Chris Smelley

No. 7
- Position: Quarterback

Personal information
- Born: September 29, 1986 (age 39)
- Listed height: 6 ft 2 in (1.88 m)
- Listed weight: 221 lb (100 kg)

Career information
- High school: American Christian Academy (Tuscaloosa, Alabama)
- College: South Carolina Gamecocks (2006–2008)
- Stats at ESPN

Other information
- Baseball player Baseball career

Alabama Crimson Tide – No. 22
- Catcher

NCAA Division I debut
- 2010, for the Alabama Crimson Tide

Last appearance
- 2010, for the Alabama Crimson Tide
- Stats at Baseball Reference

= Chris Smelley =

American football and baseball player (born 1986)

Christopher Smelley (born September 29, 1986) is an American football and baseball player. He is a former starting quarterback for the University of South Carolina, as well as a former catcher for the University of Alabama.

==High school==
In his high school football career, Smelley set Alabama High School Athletic Association records for yards in a single game (585) and season (4,120). He also set Alabama High School Athletic Association (AHSAA) records for touchdown passes in a season (59) and career (134).

While attending American Christian Academy in Tuscaloosa, the 6'2", 221 lb Smelley played on three state championship baseball teams and was the Class 1A Player of the Year for 2005, but chose to pursue college football over college baseball.

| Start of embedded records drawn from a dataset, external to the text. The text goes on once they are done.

Path2Models BMID000000141386: Nitrogen metabolism
Organism: Sulfolobus tokodaii (strain DSM 16993 / JCM 10545 / NBRC 100140 / 7)
6 reactions and 6 genes.
The model assigns no subsystems; reactions are grouped by the KEGG pathway of their KEGG reaction. Arrows are two-way because the pipeline did not curate directions.

- H(+) + L-glutamine zwitterion + ADP + phosphate <-> NH4(+) + ATP + L-glutamate in the intracellular. L-Glutamate:ammonia ligase (ADP-forming) (EC 6.3.1.2), encoded by STK_RS00820 [ST0156] or STK_RS03230 [ST0568] or glnA [ST1387].
- H2O + NAD(+) + L-glutamate <-> H(+) + NADH(2-) + NH4(+) + 2-oxoglutarate in the intracellular. L-glutamate:NAD+ oxidoreductase (deaminating) (EC 1.4.1.2, 1.4.1.3, 1.4.1.4), encoded by STK_RS12395 [ST2241] or STK_RS06780 [ST1225].
- H2O + NADP(+) + L-glutamate <-> H(+) + NH4(+) + 2-oxoglutarate + NADPH in the intracellular. L-Glutamate:NADP+ oxidoreductase (deaminating) (EC 1.4.1.13, 1.4.1.2, 1.4.1.3, 1.4.1.4), encoded by STK_RS12395 [ST2241] or STK_RS06780 [ST1225].
- H(+) + NADH(2-) + 2-oxoglutarate + L-glutamine zwitterion <-> NAD(+) + 2 L-glutamate in the intracellular. L-glutamate:NAD+ oxidoreductase (transaminating) (EC 1.4.1.14), encoded by STK_RS06780 [ST1225] or STK_RS12395 [ST2241].
- H(+) + 2-oxoglutarate + L-glutamine zwitterion + NADPH <-> NADP(+) + 2 L-glutamate in the intracellular. L-Glutamate:NADP+ oxidoreductase (transaminating) (EC 1.4.1.13), encoded by STK_RS06780 [ST1225] or STK_RS12395 [ST2241].
- H(+) + CO(2) + carbamate <-> H(+) + isocyanic acid + bicarbonate in the intracellular. Cyanate C-N-lyase (EC 4.2.1.104), encoded by cynS [ST1023].
82. 1-(5'-Phosphoribosyl)-5-amino-4-(N-succinocarboxamide)-imidazole AMP-lyase, EC 4.3.2.2
   (2S)-2-[5-amino-1-(5-O-phosphonato-beta-D-ribosyl)imidazole-4-carboxamido]succinate ⇌ 5-amino-1-(5-phospho-D-ribosyl)imidazole-4-carboxamide(2-) + fumarate(2-)  (intracellular)
   Genes: HCH_02331 or MetaCyc_GHAL_2259_MONOMER

83. 1-(5-Phosphoribosyl)-5-amino-4-carboxyimidazole:L-aspartate ligase (ADP-forming), EC 6.3.2.6
   H(+) + (2S)-2-[5-amino-1-(5-O-phosphonato-beta-D-ribosyl)imidazole-4-carboxamido]succinate + ADP + phosphate ⇌ ATP + L-aspartate(1-) + 5-amino-1-(5-phosphonato-D-ribosyl)imidazole-4-carboxylate  (intracellular)
   Genes: HCH_04904 or MetaCyc_GHAL_4721_MONOMER

84. 5-carboxyamino-1-(5-phospho-D-ribosyl)imidazole carboxymutase, EC 5.4.99.18
   5-amino-1-(5-phosphonato-D-ribosyl)imidazole-4-carboxylate ⇌ 5-carboxylatoamino-1-(5-O-phosphonato-D-ribosyl)imidazole(3-)  (intracellular)
   Genes: HCH_04603 or MetaCyc_GHAL_4424_MONOMER

85. ATP:ADP phosphatransferase, EC 2.4.2.12, 2.7.4.6, 3.6.4.10
   ATP + ADP ⇌ ATP + ADP  (intracellular)
   Genes: HCH_04460 or HCH_00431

86. ATP:AMP phosphotransferase, EC 2.7.4.3
   AMP + ATP ⇌ 2 ADP  (intracellular)
   Genes: HCH_01814 or MetaCyc_GHAL_1743_MONOMER

87. ATP:IDP phosphotransferase, EC 2.7.4.6
   H(+) + ATP + IDP ⇌ ITP(3-) + ADP  (intracellular)
   Genes: HCH_04460

88. 5-hydroxyisourate amidohydrolase, EC 3.5.2.17
   H(+) + 5-hydroxy-2-oxo-4-ureido-2,5-dihydro-1H-imidazole-5-carboxylate ⇌ 5-hydroxyisouric acid + H2O  (intracellular)
   Genes: HCH_01093 or MetaCyc_GHAL_1051_MONOMER

89. guanosine 3'-diphosphate 5'-triphosphate 5'-phosphohydrolase, EC 3.6.1.11, 3.6.1.40
   2 H(+) + guanosine 3',5'-bis(diphosphate) + phosphate ⇌ H(+) + guanosine 3'-diphosphate 5'-triphosphate + H2O  (intracellular)
   Genes: HCH_00283 or MetaCyc_GHAL_274_MONOMER

90. ATP:GTP 3'-diphosphotransferase, EC 2.7.6.5
   H(+) + AMP + guanosine 3'-diphosphate 5'-triphosphate ⇌ ATP + GTP  (intracellular)
   Genes: HCH_01807 or MetaCyc_GHAL_1738_MONOMER

91. P1,P4-bis(5'-adenosyl)-tetraphosphate nucleotidebisphosphohydrolase, EC 3.6.1.41
   2 H(+) + 2 ADP ⇌ P(1),P(4)-bis(5'-adenosyl) tetraphosphate(4-) + H2O  (intracellular)
   Genes: HCH_06101 or HCH_06531 or MetaCyc_GHAL_5894_MONOMER or MetaCyc_GHAL_6326_MONOMER

92. ADP:ATP adenylyltransferase, EC 2.7.7.53
   H(+) + ATP + ADP ⇌ P(1),P(4)-bis(5'-adenosyl) tetraphosphate(4-) + phosphate  (intracellular)
   Genes: HCH_06654 or MetaCyc_GHAL_6443_MONOMER

93. ATP phosphohydrolase, EC 3.6.3.6
   H2O + ATP ⇌ H(+) + ADP + phosphate  (intracellular)
   Genes: HCH_01808 or MetaCyc_GHAL_574_MONOMER or MetaCyc_GHAL_3091_MONOMER or MetaCyc_GHAL_3479_MONOMER or MetaCyc_GHAL_3648_MONOMER or MetaCyc_GHAL_4525_MONOMER or MetaCyc_GHAL_5506_MONOMER or MetaCyc_GHAL_5508_MONOMER or MetaCyc_GHAL_5548_MONOMER or MetaCyc_GHAL_6134_MONOMER or MetaCyc_GHAL_6770_MONOMER or MetaCyc_GHAL_6810_MONOMER or MetaCyc_GHAL_10_MONOMER or MetaCyc_GHAL_11_MONOMER or MetaCyc_GHAL_503_MONOMER or MetaCyc_GHAL_677_MONOMER or MetaCyc_GHAL_1086_MONOMER or MetaCyc_GHAL_1760_MONOMER or MetaCyc_GHAL_1790_MONOMER or MetaCyc_GHAL_3000_MONOMER or MetaCyc_GHAL_3139_MONOMER or MetaCyc_GHAL_3275_MONOMER or MetaCyc_GHAL_3328_MONOMER or MetaCyc_GHAL_3928_MONOMER or MetaCyc_GHAL_4645_MONOMER or MetaCyc_GHAL_4949_MONOMER or MetaCyc_GHAL_5107_MONOMER or MetaCyc_GHAL_5191_MONOMER or MetaCyc_GHAL_5539_MONOMER or MetaCyc_GHAL_5587_MONOMER or MetaCyc_GHAL_5932_MONOMER or MetaCyc_GHAL_6125_MONOMER or MetaCyc_GHAL_6133_MONOMER or MetaCyc_GHAL_6178_MONOMER or MetaCyc_GHAL_6675_MONOMER

94. ATP:dIDP phosphotransferase, EC 2.7.4.6
   dIDP + ATP ⇌ dITP + ADP  (intracellular)
   Genes: HCH_04460

95. ATP:adenosine 5'-phosphotransferase, EC 2.7.1.20, 2.7.1.74
   H(+) + AMP + ADP ⇌ adenosine + ATP  (intracellular)
   Genes: HCH_00409 or HCH_01872 or HCH_02315 or HCH_03679

96. Adenosine 5'-monophosphate phosphohydrolase, EC 3.1.3.1, 3.1.3.2, 3.1.3.31, 3.1.3.5, 3.1.3.6, 3.6.1.11, 3.6.1.5, 3.6.1.9
   adenosine + phosphate ⇌ AMP + H2O  (intracellular)
   Genes: HCH_00409 or HCH_01872 or HCH_02315 or HCH_03679 or MetaCyc_GHAL_398_MONOMER or MetaCyc_GHAL_2243_MONOMER

97. Adenosine:phosphate alpha-D-ribosyltransferase, EC 2.4.2.1, 2.4.2.28
   adenosine + phosphate ⇌ adenine + alpha-D-ribose 1-phosphate(2-)  (intracellular)
   Genes: HCH_03076 or MetaCyc_GHAL_2580_MONOMER or MetaCyc_GHAL_2954_MONOMER

98. Adenosine ribohydrolase, EC 3.2.2.1, 3.2.2.7, 3.2.2.8
   H2O + adenosine ⇌ adenine + beta-D-ribose  (intracellular)
   Genes: HCH_03076

99. guanosine:phosphate alpha-D-ribosyltransferase, EC 2.4.2.1, 2.4.2.15
   guanine + alpha-D-ribose 1-phosphate(2-) ⇌ guanosine + phosphate  (intracellular)
   Genes: HCH_03076 or MetaCyc_GHAL_2580_MONOMER or MetaCyc_GHAL_2954_MONOMER
[Reaction sequence 26]
1. Betaine <=> N,N-Dimethylglycine. Betaine + NADH + H+ + Oxygen <=> N,N-Dimethylglycine + NAD+ + Formaldehyde + H2O (R13016, EC 1.14.13.251). Catalysed by glycine betaine monooxygenase A: gbcA (PA5410); glycine betaine monooxygenase B: gbcB (PA5411).
2. N,N-Dimethylglycine <=> Sarcosine. N,N-Dimethylglycine + 2 Oxidized ferredoxin + H2O <=> Sarcosine + Formaldehyde + 2 Reduced ferredoxin + 2 H+ (R13028, EC 1.5.7.3). Catalysed by N,N-dimethylglycine/sarcosine dehydrogenase: dgcA (PA5398); N,N-dimethylglycine/sarcosine dehydrogenase ferredoxin subunit: dgcB (PA5399); N,N-dimethylglycine/sarcosine catabolism electron transfer flavoprotein subunit alpha: PA5400; N,N-dimethylglycine/sarcosine catabolism electron transfer flavoprotein subunit beta: PA5401.
3. Sarcosine <=> Glycine. Sarcosine + H2O + Oxygen <=> Glycine + Formaldehyde + Hydrogen peroxide (R00610, EC 1.5.3.1). Catalysed by sarcosine oxidase, subunit alpha: soxA (PA5418); sarcosine oxidase, subunit beta: soxB (PA5416); sarcosine oxidase, subunit delta: soxD (PA5417); sarcosine oxidase, subunit gamma: soxG (PA5419). Alternatively: Sarcosine + Tetrahydrofolate + Oxygen <=> Glycine + 5,10-Methylenetetrahydrofolate + Hydrogen peroxide (R12967, EC 1.5.3.24). Catalysed by sarcosine oxidase, subunit alpha: soxA; sarcosine oxidase, subunit beta: soxB; sarcosine oxidase, subunit delta: soxD; sarcosine oxidase, subunit gamma: soxG. Alternatively: Sarcosine + 2 Oxidized ferredoxin + H2O <=> Glycine + Formaldehyde + 2 Reduced ferredoxin + 2 H+ (R13029, EC 1.5.7.3). Catalysed by N,N-dimethylglycine/sarcosine dehydrogenase: dgcA; N,N-dimethylglycine/sarcosine dehydrogenase ferredoxin subunit: dgcB; N,N-dimethylglycine/sarcosine catabolism electron transfer flavoprotein subunit alpha: PA5400; N,N-dimethylglycine/sarcosine catabolism electron transfer flavoprotein subunit beta: PA5401.
4. Glycine <=> L-Serine. 5,10-Methylenetetrahydrofolate + Glycine + H2O <=> Tetrahydrofolate + L-Serine (R00945, EC 2.1.2.1). Catalysed by glycine hydroxymethyltransferase: glyA2 (PA2444), glyA3 (PA4602), glyA1 (PA5415).
5. L-Serine <=> Pyruvate. L-Serine <=> Pyruvate + Ammonia (R00220, EC 4.3.1.17, 4.3.1.19). Catalysed by L-serine dehydratase: sdaA (PA2443), sdaB (PA5379); threonine dehydratase: ilvA1 (PA0331), PA0851, ilvA2 (PA1326).

[Reaction sequence 27]
1. D-Fructose 6-phosphate <=> D-Glucosamine 6-phosphate. L-Glutamine + D-Fructose 6-phosphate <=> L-Glutamate + D-Glucosamine 6-phosphate (R00768, EC 2.6.1.16). Catalysed by glutamine---fructose-6-phosphate transaminase (isomerizing): PA3759, glmS (PA5549).
2. D-Glucosamine 6-phosphate <=> alpha-D-Glucosamine 1-phosphate. alpha-D-Glucosamine 1-phosphate <=> D-Glucosamine 6-phosphate (R02060, EC 5.4.2.10). Catalysed by phosphoglucosamine mutase: glmM (PA4749).
3. alpha-D-Glucosamine 1-phosphate <=> N-Acetyl-alpha-D-glucosamine 1-phosphate. Acetyl-CoA + alpha-D-Glucosamine 1-phosphate <=> CoA + N-Acetyl-alpha-D-glucosamine 1-phosphate (R05332, EC 2.3.1.157). Catalysed by bifunctional UDP-N-acetylglucosamine pyrophosphorylase / glucosamine-1-phosphate N-acetyltransferase: glmU (PA5552).
4. N-Acetyl-alpha-D-glucosamine 1-phosphate <=> UDP-N-acetyl-alpha-D-glucosamine. UTP + N-Acetyl-alpha-D-glucosamine 1-phosphate <=> Diphosphate + UDP-N-acetyl-alpha-D-glucosamine (R00416, EC 2.7.7.23). Catalysed by bifunctional UDP-N-acetylglucosamine pyrophosphorylase / glucosamine-1-phosphate N-acetyltransferase: glmU.
5. UDP-N-acetyl-alpha-D-glucosamine <=> UDP-N-acetyl-3-(1-carboxyvinyl)-D-glucosamine. Phosphoenolpyruvate + UDP-N-acetyl-alpha-D-glucosamine <=> UDP-N-acetyl-3-(1-carboxyvinyl)-D-glucosamine + Orthophosphate (R00660, EC 2.5.1.7). Catalysed by UDP-N-acetylglucosamine 1-carboxyvinyltransferase: murA (PA4450).
6. UDP-N-acetyl-3-(1-carboxyvinyl)-D-glucosamine <=> UDP-N-acetylmuramate. UDP-N-acetylmuramate + NAD+ <=> UDP-N-acetyl-3-(1-carboxyvinyl)-D-glucosamine + NADH + H+ (R03191, EC 1.3.1.98). Catalysed by UDP-N-acetylmuramate dehydrogenase: murB (PA2977). Alternatively: UDP-N-acetylmuramate + NADP+ <=> UDP-N-acetyl-3-(1-carboxyvinyl)-D-glucosamine + NADPH + H+ (R03192, EC 1.3.1.98). Catalysed by UDP-N-acetylmuramate dehydrogenase: murB.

On February 1, 2006, Smelley signed a national letter of intent to play football at the University of South Carolina. He was listed as a top-rated football prospect on ESPN.com's "Class of 2006".

==College career==

===University of South Carolina===
He arrived at South Carolina in 2006 and made two appearances in a backup role for the South Carolina Gamecocks. In the first two games of the 2006 season, he completed 9 of 15 passes for 112 yards. He suffered a heel injury during a practice and was granted a medical redshirt.

In 2007, after his return from injury, he took over the starting position after replacing ineffective starter Blake Mitchell against LSU. Steve Spurrier announced that Smelley would start against Mississippi State University on September 29, 2007, a game which earned him SEC Freshman of the week honors.

In 2008, Smelley was the second string quarterback behind Tommy Beecher. Beecher later suffered a concussion in the second half of the first game of the season after throwing four interceptions. Smelley entered the game and completed five passes on five attempts, also throwing for two touchdown passes. He was then named as the starter for the next game against the Vanderbilt Commodores. Later that year, he completed 22 of 32 passes, threw for 327 yards and three touchdowns during a win against Ole Miss. For his performance he was named the SEC Offensive Player of the Week.

He was 9–6 in 15 career starts. For his career, Smelley completed 56.4 percent of his passes for 3,210 yards and 23 touchdowns with 22 interceptions. He ranks in the top 10 on USC's all-time list in completions (270), attempts (479), completion percentage and passing touchdowns (22).

===University of Alabama===
On January 9, 2009, Smelley declared that he would be transferring from the University of South Carolina to go play baseball (and possibly football) at the University of Alabama. Due to NCAA transfer rules, he had to sit out the spring semester, though he was still able to practice with the team.

==Personal==
His brother is Brad Smelley, a former football player for the Alabama Crimson Tide, Cleveland Browns, and the Houston Texans.

=== Coaching career ===
Chris Smelley was hired as head football coach at American Christian Academy in Tuscaloosa, Alabama on January 9, 2014. On August 3, 2021, he resigned, citing personal reasons.